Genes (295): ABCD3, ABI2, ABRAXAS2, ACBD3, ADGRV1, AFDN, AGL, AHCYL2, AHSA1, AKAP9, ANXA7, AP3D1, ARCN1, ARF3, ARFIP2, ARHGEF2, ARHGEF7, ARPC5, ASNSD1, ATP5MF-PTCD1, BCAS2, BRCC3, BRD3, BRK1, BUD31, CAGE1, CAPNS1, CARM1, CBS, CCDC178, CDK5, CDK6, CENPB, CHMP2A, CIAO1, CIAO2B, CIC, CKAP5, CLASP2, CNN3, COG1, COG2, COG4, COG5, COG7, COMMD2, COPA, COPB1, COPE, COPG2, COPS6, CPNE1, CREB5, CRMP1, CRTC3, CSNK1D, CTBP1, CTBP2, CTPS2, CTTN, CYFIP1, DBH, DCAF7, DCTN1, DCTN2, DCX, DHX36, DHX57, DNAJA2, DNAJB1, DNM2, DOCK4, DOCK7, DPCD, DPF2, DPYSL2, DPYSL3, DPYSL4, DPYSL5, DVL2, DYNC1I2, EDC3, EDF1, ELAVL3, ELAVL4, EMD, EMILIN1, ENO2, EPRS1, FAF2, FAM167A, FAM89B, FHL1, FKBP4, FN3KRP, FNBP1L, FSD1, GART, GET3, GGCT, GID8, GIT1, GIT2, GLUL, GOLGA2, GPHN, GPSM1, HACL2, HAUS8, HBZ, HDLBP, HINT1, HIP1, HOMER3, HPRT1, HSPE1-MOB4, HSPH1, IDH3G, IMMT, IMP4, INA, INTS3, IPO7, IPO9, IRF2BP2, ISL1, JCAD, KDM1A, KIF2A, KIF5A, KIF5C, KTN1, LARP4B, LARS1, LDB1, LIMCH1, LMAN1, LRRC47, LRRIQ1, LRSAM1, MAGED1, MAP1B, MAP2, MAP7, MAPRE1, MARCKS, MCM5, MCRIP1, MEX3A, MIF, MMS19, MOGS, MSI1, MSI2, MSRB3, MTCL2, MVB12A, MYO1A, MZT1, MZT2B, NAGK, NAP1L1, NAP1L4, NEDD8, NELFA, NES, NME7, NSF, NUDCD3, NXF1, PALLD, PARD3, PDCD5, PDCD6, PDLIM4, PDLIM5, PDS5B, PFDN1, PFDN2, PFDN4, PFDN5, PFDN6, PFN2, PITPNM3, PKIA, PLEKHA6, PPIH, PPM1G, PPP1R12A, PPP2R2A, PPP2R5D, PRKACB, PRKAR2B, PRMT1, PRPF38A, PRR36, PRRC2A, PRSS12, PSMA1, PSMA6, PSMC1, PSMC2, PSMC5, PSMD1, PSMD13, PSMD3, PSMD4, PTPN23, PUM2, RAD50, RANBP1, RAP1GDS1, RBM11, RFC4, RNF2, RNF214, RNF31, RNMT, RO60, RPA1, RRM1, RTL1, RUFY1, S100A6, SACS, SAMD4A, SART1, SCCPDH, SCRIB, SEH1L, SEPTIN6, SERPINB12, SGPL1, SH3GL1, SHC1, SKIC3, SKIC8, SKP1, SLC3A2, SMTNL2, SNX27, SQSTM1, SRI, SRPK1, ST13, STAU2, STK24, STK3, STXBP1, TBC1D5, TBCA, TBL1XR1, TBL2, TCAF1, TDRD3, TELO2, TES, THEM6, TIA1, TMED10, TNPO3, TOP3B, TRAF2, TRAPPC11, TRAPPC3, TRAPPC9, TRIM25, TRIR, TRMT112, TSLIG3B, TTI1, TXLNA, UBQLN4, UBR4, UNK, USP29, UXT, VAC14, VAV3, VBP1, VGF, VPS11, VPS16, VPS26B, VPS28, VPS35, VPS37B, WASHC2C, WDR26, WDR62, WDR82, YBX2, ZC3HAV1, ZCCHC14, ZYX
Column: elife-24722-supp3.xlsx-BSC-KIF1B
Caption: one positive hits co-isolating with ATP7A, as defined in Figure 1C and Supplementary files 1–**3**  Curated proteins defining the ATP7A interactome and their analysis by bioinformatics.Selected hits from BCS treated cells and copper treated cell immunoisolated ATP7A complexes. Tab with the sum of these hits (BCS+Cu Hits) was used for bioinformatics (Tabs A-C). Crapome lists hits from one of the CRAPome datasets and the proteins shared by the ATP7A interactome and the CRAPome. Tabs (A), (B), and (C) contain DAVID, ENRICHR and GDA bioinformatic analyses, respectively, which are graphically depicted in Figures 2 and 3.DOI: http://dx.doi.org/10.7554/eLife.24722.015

______________________________

=== WORK REQUIRED ===
Repeat the whole listing exactly, line for line.

=== RESPONSE BOX ===
Genes (295): ABCD3, ABI2, ABRAXAS2, ACBD3, ADGRV1, AFDN, AGL, AHCYL2, AHSA1, AKAP9, ANXA7, AP3D1, ARCN1, ARF3, ARFIP2, ARHGEF2, ARHGEF7, ARPC5, ASNSD1, ATP5MF-PTCD1, BCAS2, BRCC3, BRD3, BRK1, BUD31, CAGE1, CAPNS1, CARM1, CBS, CCDC178, CDK5, CDK6, CENPB, CHMP2A, CIAO1, CIAO2B, CIC, CKAP5, CLASP2, CNN3, COG1, COG2, COG4, COG5, COG7, COMMD2, COPA, COPB1, COPE, COPG2, COPS6, CPNE1, CREB5, CRMP1, CRTC3, CSNK1D, CTBP1, CTBP2, CTPS2, CTTN, CYFIP1, DBH, DCAF7, DCTN1, DCTN2, DCX, DHX36, DHX57, DNAJA2, DNAJB1, DNM2, DOCK4, DOCK7, DPCD, DPF2, DPYSL2, DPYSL3, DPYSL4, DPYSL5, DVL2, DYNC1I2, EDC3, EDF1, ELAVL3, ELAVL4, EMD, EMILIN1, ENO2, EPRS1, FAF2, FAM167A, FAM89B, FHL1, FKBP4, FN3KRP, FNBP1L, FSD1, GART, GET3, GGCT, GID8, GIT1, GIT2, GLUL, GOLGA2, GPHN, GPSM1, HACL2, HAUS8, HBZ, HDLBP, HINT1, HIP1, HOMER3, HPRT1, HSPE1-MOB4, HSPH1, IDH3G, IMMT, IMP4, INA, INTS3, IPO7, IPO9, IRF2BP2, ISL1, JCAD, KDM1A, KIF2A, KIF5A, KIF5C, KTN1, LARP4B, LARS1, LDB1, LIMCH1, LMAN1, LRRC47, LRRIQ1, LRSAM1, MAGED1, MAP1B, MAP2, MAP7, MAPRE1, MARCKS, MCM5, MCRIP1, MEX3A, MIF, MMS19, MOGS, MSI1, MSI2, MSRB3, MTCL2, MVB12A, MYO1A, MZT1, MZT2B, NAGK, NAP1L1, NAP1L4, NEDD8, NELFA, NES, NME7, NSF, NUDCD3, NXF1, PALLD, PARD3, PDCD5, PDCD6, PDLIM4, PDLIM5, PDS5B, PFDN1, PFDN2, PFDN4, PFDN5, PFDN6, PFN2, PITPNM3, PKIA, PLEKHA6, PPIH, PPM1G, PPP1R12A, PPP2R2A, PPP2R5D, PRKACB, PRKAR2B, PRMT1, PRPF38A, PRR36, PRRC2A, PRSS12, PSMA1, PSMA6, PSMC1, PSMC2, PSMC5, PSMD1, PSMD13, PSMD3, PSMD4, PTPN23, PUM2, RAD50, RANBP1, RAP1GDS1, RBM11, RFC4, RNF2, RNF214, RNF31, RNMT, RO60, RPA1, RRM1, RTL1, RUFY1, S100A6, SACS, SAMD4A, SART1, SCCPDH, SCRIB, SEH1L, SEPTIN6, SERPINB12, SGPL1, SH3GL1, SHC1, SKIC3, SKIC8, SKP1, SLC3A2, SMTNL2, SNX27, SQSTM1, SRI, SRPK1, ST13, STAU2, STK24, STK3, STXBP1, TBC1D5, TBCA, TBL1XR1, TBL2, TCAF1, TDRD3, TELO2, TES, THEM6, TIA1, TMED10, TNPO3, TOP3B, TRAF2, TRAPPC11, TRAPPC3, TRAPPC9, TRIM25, TRIR, TRMT112, TSLIG3B, TTI1, TXLNA, UBQLN4, UBR4, UNK, USP29, UXT, VAC14, VAV3, VBP1, VGF, VPS11, VPS16, VPS26B, VPS28, VPS35, VPS37B, WASHC2C, WDR26, WDR62, WDR82, YBX2, ZC3HAV1, ZCCHC14, ZYX
Column: elife-24722-supp3.xlsx-BSC-KIF1B
Caption: one positive hits co-isolating with ATP7A, as defined in Figure 1C and Supplementary files 1–**3**  Curated proteins defining the ATP7A interactome and their analysis by bioinformatics.Selected hits from BCS treated cells and copper treated cell immunoisolated ATP7A complexes. Tab with the sum of these hits (BCS+Cu Hits) was used for bioinformatics (Tabs A-C). Crapome lists hits from one of the CRAPome datasets and the proteins shared by the ATP7A interactome and the CRAPome. Tabs (A), (B), and (C) contain DAVID, ENRICHR and GDA bioinformatic analyses, respectively, which are graphically depicted in Figures 2 and 3.DOI: http://dx.doi.org/10.7554/eLife.24722.015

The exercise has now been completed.